Zo nu en dan gaan Mec en ik naar de friettent. Naar cafetaria Van Oranje. Twee kleine friet satésaus. Twee kroketten. Twee kleine milkshake vanillië zonder siroop. Steevast vraagt men ‘Gewoon ijs?’. Steevast antwoorden wij ‘Ja, alleen ijs.

Naar huis, dat wil Mec daarna nooit. ‘Ik heb geen zin om naar huis te gaan’. Ook dat is vaste prik. En zo kwam het. Lang geleden gingen we daarna weleens naar Aa-broeken. Even wandelen. Even uitbuiken. In dat mooie stukje Veghel. Bij Oranje rechtdoor. Dan het zandpad bij de scouting. Over de brug. Bestemming bereikt!

Het zandpad. Dat vindt hij leuk. Gortdroog in zomer. Modderig in herfst. Driften in de avond. En lol dat hij heeft. Onbetaalbaar. Het plezier. Altijd weer. En heel vaak zei ik. Waarschuwde ik hem. ‘Mec, dit gaat ooit fout’. Maar dat deerde hem niet. Want het ging nog altijd goed. GING!

Vandaag bij Oranje. Eenmaal in de auto. ‘Mama, wel door het speciale straatje hè’ Dat zei hij. Ik waarschuwde hem. “Mec dit gaat een keer fout’. Eerst zeurde hij. Dus ik weer ‘Dadelijk gaat het fout hè. Glijden we de Aa in. Verdrinken we. Krijgen we kramp. Daar in dat ijskoude water.’ Voor het eerst. Twijfel. Maar toen stonden we er al.

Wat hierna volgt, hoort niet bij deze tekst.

  Pyruvate <=> Phosphoenolpyruvate. ATP + Pyruvate <=> ADP + Phosphoenolpyruvate (R00200, EC 2.7.1.40). Catalysed by pyruvate kinase: pyk (ACJ7Z2_10765).
  Pyruvate <=> Acetyl-CoA. Pyruvate + CoA + NAD+ <=> Acetyl-CoA + CO2 + NADH + H+ (R00209, EC 1.2.1.104). Catalysed by pyruvate dehydrogenase E1 component: aceE (ACJ7Z2_07525); dihydrolipoyl dehydrogenase: lpdA (ACJ7Z2_07535); pyruvate dehydrogenase E2 component (dihydrolipoyllysine-residue acetyltransferase): aceF (ACJ7Z2_07530).
  Pyruvate <=> Acetyl-CoA. Acetyl-CoA + Formate <=> CoA + Pyruvate (R00212, EC 2.3.1.54). Catalysed by formate C-acetyltransferase: pflB (ACJ7Z2_05245).
  2-Oxoglutarate <=> Succinyl-CoA. 2-Oxoglutarate + CoA + NAD+ <=> Succinyl-CoA + CO2 + NADH + H+ (R08549, EC 1.2.1.105). Catalysed by 2-oxoglutarate dehydrogenase E1 component: sucA (ACJ7Z2_08790); dihydrolipoyl dehydrogenase: lpdA; 2-oxoglutarate dehydrogenase E2 component (dihydrolipoamide succinyltransferase): odhB (ACJ7Z2_08795).
  L-Glutamate <=> L-Glutamyl-tRNA(Glu). tRNA(Glu) + L-Glutamate + ATP <=> L-Glutamyl-tRNA(Glu) + Diphosphate + AMP (R05578, EC 6.1.1.17). Catalysed by glutamyl-tRNA synthetase: gltX (ACJ7Z2_00440).
  L-Glutamyl-tRNA(Glu) <=> (S)-4-Amino-5-oxopentanoate. L-Glutamyl-tRNA(Glu) + NADPH + H+ <=> (S)-4-Amino-5-oxopentanoate + tRNA(Glu) + NADP+ (R04109, EC 1.2.1.70). Catalysed by glutamyl-tRNA reductase: hemA (ACJ7Z2_06435).
  5-Aminolevulinate <=> Porphobilinogen. 2 5-Aminolevulinate <=> Porphobilinogen + 2 H2O (R00036, EC 4.2.1.24). Catalysed by porphobilinogen synthase: hemB (ACJ7Z2_00910).
  Porphobilinogen <=> Hydroxymethylbilane. 4 Porphobilinogen + H2O <=> Hydroxymethylbilane + 4 Ammonia (R00084, EC 2.5.1.61). Catalysed by hydroxymethylbilane synthase: hemC (ACJ7Z2_09970).
  L-Serine <=> O-Acetyl-L-serine. L-Serine + Acetyl-CoA <=> O-Acetyl-L-serine + CoA (R00586, EC 2.3.1.30). Catalysed by serine O-acetyltransferase: cysE (ACJ7Z2_00710).
  Hydrogen sulfide + O-Acetyl-L-serine <=> Acetate + L-Cysteine. O-Acetyl-L-serine + Hydrogen sulfide <=> L-Cysteine + Acetate (R00897, EC 2.5.1.47). Catalysed by cysteine synthase: cysK (ACJ7Z2_10280).
  2-Phospho-D-glycerate <=> 3-Phospho-D-glycerate (R01518, EC 5.4.2.11). Catalysed by 2,3-bisphosphoglycerate-dependent phosphoglycerate mutase: ACJ7Z2_09055.
  Ammonia <=> L-Glutamine. ATP + L-Glutamate + Ammonia <=> ADP + Orthophosphate + L-Glutamine (R00253, EC 6.3.1.2). Catalysed by glutamine synthetase: glnA (ACJ7Z2_01555).
  O-Phospho-L-serine <=> L-Serine. O-Phospho-L-serine + H2O <=> L-Serine + Orthophosphate (R00582, EC 3.1.3.3). Catalysed by phosphoserine phosphatase: serB (ACJ7Z2_11335).
  Ethanol <=> Acetaldehyde. Ethanol + NAD+ <=> Acetaldehyde + NADH + H+ (R00754, EC 1.1.1.1). Catalysed by acetaldehyde dehydrogenase / alcohol dehydrogenase: adhE.
  Butanal <=> Butanoyl-CoA. Butanal + CoA + NAD+ <=> Butanoyl-CoA + NADH + H+ (R01172, EC 1.2.1.10). Catalysed by acetaldehyde dehydrogenase / alcohol dehydrogenase: adhE.
  2-Deoxy-5-keto-D-gluconic acid <=> 2-Deoxy-5-keto-D-gluconic acid 6-phosphate. 2-Deoxy-5-keto-D-gluconic acid + ATP <=> 2-Deoxy-5-keto-D-gluconic acid 6-phosphate + ADP (R05661, EC 2.7.1.92). Catalysed by 5-dehydro-2-deoxygluconokinase: iolC (ACJ7Z2_03500).
  L-Homoserine <=> O-Phospho-L-homoserine. ATP + L-Homoserine <=> ADP + O-Phospho-L-homoserine (R01771, EC 2.7.1.39). Catalysed by homoserine kinase: thrB (ACJ7Z2_10520).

Ik zag hem glunderen. Maar ook angst. Wat als we echt glijden. Die Aa in. Dat ijskoude water in. En verzuipen. En ik dacht. F.ck it, let’s have some fun. In het donker. Dat pikkedonker. Ik zag niets. Ineens diepe sporen. Vol water. Vol slijk. We gingen langzamer. En stonden stil. Muisstil.

Gas. Spinnende wielen. Enorme rookpluimen. Ik uit de auto,. Karton onder de wielen. Boodschappentassen ook. Teruguit rijden. Niets. Trekkabel vastgemaakt. Trekken. Duwen. Niets. Op mijn knieën. Slijk zat tegen de bodemplaat. De modder zoog ons vast. Blote handen. Graven. Mec die had zijn Nike’s aan’. Die stond op sokken. Niets te doen. Ja, te filmen, lachen en klagen.

‘Bel opa’ zei Mec. Opa bellen? Ik vraag eigenlijk nooit om hulp. Zeker niet van opa. Ben ik te trots voor. Maar dan wat? Na zo’n 20 minuten. Ik bel toch maar even. Ma nam op. ‘Pa….die zit net in de sauna. Waarom? Moet je hem hebben? Uhhhh, als het kan. Even later was hij daar. Die ouwe van mij. Hoewel we onze geschillen hebben. Hij was er. Hij kwam te hulp. Onze reddende engel. Zonder morren. En dan besef je weer. Die man is goud.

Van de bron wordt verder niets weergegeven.